I don’t recall any discussion of these two I’m gonna possibilities in Linda Shockey’s Sound Patterns of Spoken English, but I haven’t got the book at hand to check. And I have no idea what proportion of speakers, American or even British, go for aɪmənə or aɪmmə rather than the aɪŋənə or aɪŋnə that I would use.


   

Monday 2 June 2008

The perfect voice

From the BBC website: the secret of the ‘perfect voice’.

Researchers say they have worked out a mathematical formula to find the perfect human voice.
The study, commissioned by Post Office Telecoms, asked people to rate 50 voices then analysed the results.
It found the best female voice to be a mixture of Mariella Frostrup, Dame Judi Dench and Honor Blackman. Alan Rickman and Jeremy Irons did best for the men.
The research was conducted by linguist Andrew Linn, of Sheffield University and sound engineer Shannon Harris.

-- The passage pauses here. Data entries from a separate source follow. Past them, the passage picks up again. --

One subsystem of 2702.489 (emmamglass/bacterialvaginosis_interactions), a genome-scale metabolic model of Gardnerella vaginalis: 13 reactions and 14 genes.
The model file names no subsystems; reactions are grouped by the subsystem or pathway that their identifiers have in BiGG, VMH, KEGG or MetaCyc.

1. 1,4-alpha-D-Glucan:orthophosphate alpha-D-glucosyltransferase, EC 2.4.1.1
   Amylose + Glucose-1-phosphate ⇌ Starch + Phosphate  (cytosol)
   Genes: gvh:HMPREF9231_1311 or gvg:HMPREF0421_21288 or gvh:HMPREF9231_0024 or gvg:HMPREF0421_21227 or gvg:HMPREF0421_20237 or cpf:CPF_1087 or gva:HMPREF0424_0610

2. Isomaltose 6-alpha-D-glucanohydrolase, EC 3.2.1.10
   Brachiose + H2O ⇌ beta-D-Glucose + ALPHA-D-GLUCOSE  (cytosol)
   Genes: gvh:HMPREF9231_0082

3. Cellobiose Glucohydrolase, EC 3.2.1.21
   CELB + H2O ⇌ 2 beta-D-Glucose  (cytosol)
   Genes: noa:BKM31_32915

4. 1,4-beta-D-Glucan glucohydrolase, EC 3.2.1.74
   H2O + Cellohexaose ⇌ Cellopentaose + beta-D-Glucose  (cytosol)

5. 1,4-beta-D-Glucan glucohydrolase, EC 3.2.1.74
   Cellopentaose + H2O ⇌ D-Glucose + Cellotetraose  (cytosol)

6. D-Glucoside glucohydrolase, EC 3.2.1.21
   D-Glucoside + H2O ⇌ ROH + D-Glucose  (cytosol)
   Genes: noa:BKM31_32915

7. 1,4-beta-D-Glucan glucohydrolase, EC 3.2.1.74
   Celloheptaose + H2O ⇌ Cellohexaose + D-Glucose  (cytosol)

8. maltose glucohydrolase, EC 3.2.1.20
   Maltose + H2O ⇌ 2 ALPHA-D-GLUCOSE  (cytosol)
   Genes: gwc:GWCH70_0704

9. R06088, EC 3.2.1.20, 3.2.1.26, 3.2.1.48
   H2O + Sucrose ⇌ ALPHA-D-GLUCOSE + FRUCTOSE  (cytosol)
   Genes: gwc:GWCH70_0704 or asg:FB03_00225

10. Hexokinase, EC 2.7.1.1, 2.7.1.4
   FRUCTOSE + ATP ⇌ ADP + H+ + 6-O-phosphonato-beta-D-fructofuranose  (cytosol)
   Genes: gvh:HMPREF9231_0350

11. Maltose alpha-D-glucosylmutase, EC 5.4.99.16
   Maltose ⇌ TRHL  (cytosol)
   Genes: gvg:HMPREF0421_20243

12. Beta-Fructofuranosidase, EC 3.2.1.26
   6-Phosphosucrose + H2O ⇌ D-glucose-6-phosphate + D-Fructose  (cytosol)
   Genes: asg:FB03_00225

13. beta-D-Glucose 1-phosphate 1,6-phosphomutase, EC 5.4.2.6
   beta-D-Glucose 1-phosphate ⇌ beta-D-Glucose 6-phosphate  (cytosol)
   Genes: aarg:Aargi30884_05980

Genes: gvh:HMPREF9231_1311, gvg:HMPREF0421_21288, gvh:HMPREF9231_0024, gvg:HMPREF0421_21227, gvg:HMPREF0421_20237, cpf:CPF_1087, gva:HMPREF0424_0610, gvh:HMPREF9231_0082, gvh:HMPREF9231_0350, noa:BKM31_32915, gwc:GWCH70_0704, asg:FB03_00225, gvg:HMPREF0421_20243, aarg:Aargi30884_05980

Subsystem: Starch and sucrose metabolism
Reactions with no subsystem in an organism or community that the file does not name (part 84 of 85)
Subsystem of model_EMatrix_LB_no_low (opencobra/cobratoolbox), a genome-scale metabolic model of an organism or community that the file does not name. It holds 12155 reactions.

11892. tl_term_b3984_13_rib_RF2_1
   13 RF2_mono + 13 RF3_mono.GDP + 13 Rrf_mono + rib_70_elo2_b3984_13_cplx <-> tl_term_b3984_13_rib_cplx2

11893. tl_term_b3984_13_rib_RF2_2
   13 GTP C10H12N5O14P3 + 26 H2O + tl_term_b3984_13_rib_cplx2 -> 13 EF-G.GDP + 13 EF-Tu.GDP + 13 RF2_mono_inact + 13 RF3_mono.GDP_inact + 13 Rrf_mono_inact + 13 asn1_tRNA + 13 b3984 [aa] + b3984_mRNA_2 + 13 GDP C10H12N5O11P2 + 39 H+ + 39 Phosphate + 13 rib_70

11894. tl_term_b3984_1_rib1
   RF1_mono + RF3_mono.GDP + Rrf_mono + rib_70_elo2_b3984_1_cplx <-> tl_term_b3984_1_rib_cplx

11895. tl_term_b3984_1_rib2
   GTP C10H12N5O14P3 + 2 H2O + tl_term_b3984_1_rib_cplx -> EF-G.GDP + EF-Tu.GDP + RF1_mono_inact + RF3_mono.GDP_inact + Rrf_mono_inact + asn1_tRNA + b3984 [aa] + b3984_mRNA_2 + GDP C10H12N5O11P2 + 3 H+ + 3 Phosphate + rib_70

11896. tl_term_b3984_1_rib_RF2_1
   RF2_mono + RF3_mono.GDP + Rrf_mono + rib_70_elo2_b3984_1_cplx <-> tl_term_b3984_1_rib_cplx2

11897. tl_term_b3984_1_rib_RF2_2
   GTP C10H12N5O14P3 + 2 H2O + tl_term_b3984_1_rib_cplx2 -> EF-G.GDP + EF-Tu.GDP + RF2_mono_inact + RF3_mono.GDP_inact + Rrf_mono_inact + asn1_tRNA + b3984 [aa] + b3984_mRNA_2 + GDP C10H12N5O11P2 + 3 H+ + 3 Phosphate + rib_70

11898. tl_term_b3984_6_rib1
   6 RF1_mono + 6 RF3_mono.GDP + 6 Rrf_mono + rib_70_elo2_b3984_6_cplx <-> tl_term_b3984_6_rib_cplx

11899. tl_term_b3984_6_rib2
   6 GTP C10H12N5O14P3 + 12 H2O + tl_term_b3984_6_rib_cplx -> 6 EF-G.GDP + 6 EF-Tu.GDP + 6 RF1_mono_inact + 6 RF3_mono.GDP_inact + 6 Rrf_mono_inact + 6 asn1_tRNA + 6 b3984 [aa] + b3984_mRNA_2 + 6 GDP C10H12N5O11P2 + 18 H+ + 18 Phosphate + 6 rib_70

11900. tl_term_b3984_6_rib_RF2_1
   6 RF2_mono + 6 RF3_mono.GDP + 6 Rrf_mono + rib_70_elo2_b3984_6_cplx <-> tl_term_b3984_6_rib_cplx2

11901. tl_term_b3984_6_rib_RF2_2
   6 GTP C10H12N5O14P3 + 12 H2O + tl_term_b3984_6_rib_cplx2 -> 6 EF-G.GDP + 6 EF-Tu.GDP + 6 RF2_mono_inact + 6 RF3_mono.GDP_inact + 6 Rrf_mono_inact + 6 asn1_tRNA + 6 b3984 [aa] + b3984_mRNA_2 + 6 GDP C10H12N5O11P2 + 18 H+ + 18 Phosphate + 6 rib_70

11902. tl_term_b3985_1_rib1
   RF1_mono + RF3_mono.GDP + Rrf_mono + rib_70_elo2_b3985_1_cplx <-> tl_term_b3985_1_rib_cplx

11903. tl_term_b3985_1_rib2
   GTP C10H12N5O14P3 + 2 H2O + tl_term_b3985_1_rib_cplx -> EF-G.GDP + EF-Tu.GDP + RF1_mono_inact + RF3_mono.GDP_inact + Rrf_mono_inact + ala1_tRNA + b3985 [aa] + b3985_mRNA_2 + GDP C10H12N5O11P2 + 3 H+ + 3 Phosphate + rib_70

11904. b3985_CONV2
   b3985_mRNA_2 -> b3985_mRNA_1

11905. tl_term_b3985_1_rib_RF2_1
   RF2_mono + RF3_mono.GDP + Rrf_mono + rib_70_elo2_b3985_1_cplx <-> tl_term_b3985_1_rib_cplx2

11906. tl_term_b3985_1_rib_RF2_2
   GTP C10H12N5O14P3 + 2 H2O + tl_term_b3985_1_rib_cplx2 -> EF-G.GDP + EF-Tu.GDP + RF2_mono_inact + RF3_mono.GDP_inact + Rrf_mono_inact + ala1_tRNA + b3985 [aa] + b3985_mRNA_2 + GDP C10H12N5O11P2 + 3 H+ + 3 Phosphate + rib_70

11907. tl_term_b3985_4_rib1
   4 RF1_mono + 4 RF3_mono.GDP + 4 Rrf_mono + rib_70_elo2_b3985_4_cplx <-> tl_term_b3985_4_rib_cplx

11908. tl_term_b3985_4_rib2
   4 GTP C10H12N5O14P3 + 8 H2O + tl_term_b3985_4_rib_cplx -> 4 EF-G.GDP + 4 EF-Tu.GDP + 4 RF1_mono_inact + 4 RF3_mono.GDP_inact + 4 Rrf_mono_inact + 4 ala1_tRNA + 4 b3985 [aa] + b3985_mRNA_2 + 4 GDP C10H12N5O11P2 + 12 H+ + 12 Phosphate + 4 rib_70

11909. tl_term_b3985_4_rib_RF2_1
   4 RF2_mono + 4 RF3_mono.GDP + 4 Rrf_mono + rib_70_elo2_b3985_4_cplx <-> tl_term_b3985_4_rib_cplx2

11910. tl_term_b3985_4_rib_RF2_2
   4 GTP C10H12N5O14P3 + 8 H2O + tl_term_b3985_4_rib_cplx2 -> 4 EF-G.GDP + 4 EF-Tu.GDP + 4 RF2_mono_inact + 4 RF3_mono.GDP_inact + 4 Rrf_mono_inact + 4 ala1_tRNA + 4 b3985 [aa] + b3985_mRNA_2 + 4 GDP C10H12N5O11P2 + 12 H+ + 12 Phosphate + 4 rib_70

11911. tl_term_b3985_9_rib1
   9 RF1_mono + 9 RF3_mono.GDP + 9 Rrf_mono + rib_70_elo2_b3985_9_cplx <-> tl_term_b3985_9_rib_cplx

11912. tl_term_b3985_9_rib2
   9 GTP C10H12N5O14P3 + 18 H2O + tl_term_b3985_9_rib_cplx -> 9 EF-G.GDP + 9 EF-Tu.GDP + 9 RF1_mono_inact + 9 RF3_mono.GDP_inact + 9 Rrf_mono_inact + 9 ala1_tRNA + 9 b3985 [aa] + b3985_mRNA_2 + 9 GDP C10H12N5O11P2 + 27 H+ + 27 Phosphate + 9 rib_70

11913. tl_term_b3985_9_rib_RF2_1
   9 RF2_mono + 9 RF3_mono.GDP + 9 Rrf_mono + rib_70_elo2_b3985_9_cplx <-> tl_term_b3985_9_rib_cplx2

11914. tl_term_b3985_9_rib_RF2_2
   9 GTP C10H12N5O14P3 + 18 H2O + tl_term_b3985_9_rib_cplx2 -> 9 EF-G.GDP + 9 EF-Tu.GDP + 9 RF2_mono_inact + 9 RF3_mono.GDP_inact + 9 Rrf_mono_inact + 9 ala1_tRNA + 9 b3985 [aa] + b3985_mRNA_2 + 9 GDP C10H12N5O11P2 + 27 H+ + 27 Phosphate + 9 rib_70

11915. tl_term_b3986_1_rib1
   RF1_mono + RF3_mono.GDP + Rrf_mono + rib_70_elo2_b3986_1_cplx <-> tl_term_b3986_1_rib_cplx

11916. tl_term_b3986_1_rib2
   GTP C10H12N5O14P3 + 2 H2O + tl_term_b3986_1_rib_cplx -> EF-G.GDP + EF-Tu.GDP + RF1_mono_inact + RF3_mono.GDP_inact + Rrf_mono_inact + b3986 [aa] + b3986_mRNA_2 + GDP C10H12N5O11P2 + 3 H+ + lys1_tRNA + 3 Phosphate + rib_70

11917. b3986_CONV2
   b3986_mRNA_2 -> b3986_mRNA_1

11918. tl_term_b3986_1_rib_RF2_1
   RF2_mono + RF3_mono.GDP + Rrf_mono + rib_70_elo2_b3986_1_cplx <-> tl_term_b3986_1_rib_cplx2

11919. tl_term_b3986_1_rib_RF2_2
   GTP C10H12N5O14P3 + 2 H2O + tl_term_b3986_1_rib_cplx2 -> EF-G.GDP + EF-Tu.GDP + RF2_mono_inact + RF3_mono.GDP_inact + Rrf_mono_inact + b3986 [aa] + b3986_mRNA_2 + GDP C10H12N5O11P2 + 3 H+ + lys1_tRNA + 3 Phosphate + rib_70

11920. tl_term_b3986_3_rib1
   3 RF1_mono + 3 RF3_mono.GDP + 3 Rrf_mono + rib_70_elo2_b3986_3_cplx <-> tl_term_b3986_3_rib_cplx

11921. tl_term_b3986_3_rib2
   3 GTP C10H12N5O14P3 + 6 H2O + tl_term_b3986_3_rib_cplx -> 3 EF-G.GDP + 3 EF-Tu.GDP + 3 RF1_mono_inact + 3 RF3_mono.GDP_inact + 3 Rrf_mono_inact + 3 b3986 [aa] + b3986_mRNA_2 + 3 GDP C10H12N5O11P2 + 9 H+ + 3 lys1_tRNA + 9 Phosphate + 3 rib_70

11922. tl_term_b3986_3_rib_RF2_1
   3 RF2_mono + 3 RF3_mono.GDP + 3 Rrf_mono + rib_70_elo2_b3986_3_cplx <-> tl_term_b3986_3_rib_cplx2

11923. tl_term_b3986_3_rib_RF2_2
   3 GTP C10H12N5O14P3 + 6 H2O + tl_term_b3986_3_rib_cplx2 -> 3 EF-G.GDP + 3 EF-Tu.GDP + 3 RF2_mono_inact + 3 RF3_mono.GDP_inact + 3 Rrf_mono_inact + 3 b3986 [aa] + b3986_mRNA_2 + 3 GDP C10H12N5O11P2 + 9 H+ + 3 lys1_tRNA + 9 Phosphate + 3 rib_70

11924. tl_term_b3986_7_rib1
   7 RF1_mono + 7 RF3_mono.GDP + 7 Rrf_mono + rib_70_elo2_b3986_7_cplx <-> tl_term_b3986_7_rib_cplx

11925. tl_term_b3986_7_rib2
   7 GTP C10H12N5O14P3 + 14 H2O + tl_term_b3986_7_rib_cplx -> 7 EF-G.GDP + 7 EF-Tu.GDP + 7 RF1_mono_inact + 7 RF3_mono.GDP_inact + 7 Rrf_mono_inact + 7 b3986 [aa] + b3986_mRNA_2 + 7 GDP C10H12N5O11P2 + 21 H+ + 7 lys1_tRNA + 21 Phosphate + 7 rib_70

11926. tl_term_b3986_7_rib_RF2_1
   7 RF2_mono + 7 RF3_mono.GDP + 7 Rrf_mono + rib_70_elo2_b3986_7_cplx <-> tl_term_b3986_7_rib_cplx2

11927. tl_term_b3986_7_rib_RF2_2
   7 GTP C10H12N5O14P3 + 14 H2O + tl_term_b3986_7_rib_cplx2 -> 7 EF-G.GDP + 7 EF-Tu.GDP + 7 RF2_mono_inact + 7 RF3_mono.GDP_inact + 7 Rrf_mono_inact + 7 b3986 [aa] + b3986_mRNA_2 + 7 GDP C10H12N5O11P2 + 21 H+ + 7 lys1_tRNA + 21 Phosphate + 7 rib_70

11928. tl_term_b3987_1_rib1
   RF1_mono + RF3_mono.GDP + Rrf_mono + rib_70_elo2_b3987_1_cplx <-> tl_term_b3987_1_rib_cplx

11929. tl_term_b3987_1_rib2
   GTP C10H12N5O14P3 + 2 H2O + tl_term_b3987_1_rib_cplx -> EF-G.GDP + EF-Tu.GDP + RF1_mono_inact + RF3_mono.GDP_inact + Rrf_mono_inact + b3987 [aa] + b3987_mRNA_2 + GDP C10H12N5O11P2 + glu1_tRNA + 3 H+ + 3 Phosphate + rib_70

11930. b3987_CONV2
   b3987_mRNA_2 -> b3987_mRNA_1

11931. tl_term_b3987_1_rib_RF2_1
   RF2_mono + RF3_mono.GDP + Rrf_mono + rib_70_elo2_b3987_1_cplx <-> tl_term_b3987_1_rib_cplx2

Andrew Linn is a respectably trained phonetician/linguist. This is a PR company speaking.

The pair worked out their formula based on the combination of tone, speed, frequency, words per minute and intonation.
They concluded the ideal voice should utter no more than 164 words per minute and pause for 0.48 seconds between sentences. Sentences themselves should fall rather than rise in intonation.

Read more, and listen to sound clips, here.

For a pseudo-scientific formula, see here.

Perfect Voice Quality - The Formula Revealed
([164.2wpm × 0.48pbs]Fi) = PVQ
wpm - words per minute
pbs - pauses between sentences
Fi - falling intonation
f - frequency between 34.5 Hz and 12.2kHz
PVQ - perfect voice quality

Amy Stoller comments:

Must have been a slow news day. Not that I don’t personally enjoy listening to Dench, Irons, and Rickman, but talk about inflated claims ...

P.S. Here is a rebuff from Prof. Linn.
This statement was not based on any research I have done or in which I have been involved.
I did not devise this formula, and indeed had asked not to be associated with the formula, which I regard as meaningless. The formula, like all the quotations attributed to me, was devised by the PR company responsible for the story.
The press release was put out without including changes I had requested, without my being shown the final version, and without my being informed that it was going out.
I had been asked to comment on the study. None of my comments or my views on the plausibility of such a formula were included in the press release. Any queries about this item should be directed to 3 Monkeys Communications, Axtell House, 23-24 Warwick Street, London W1B 5NQ.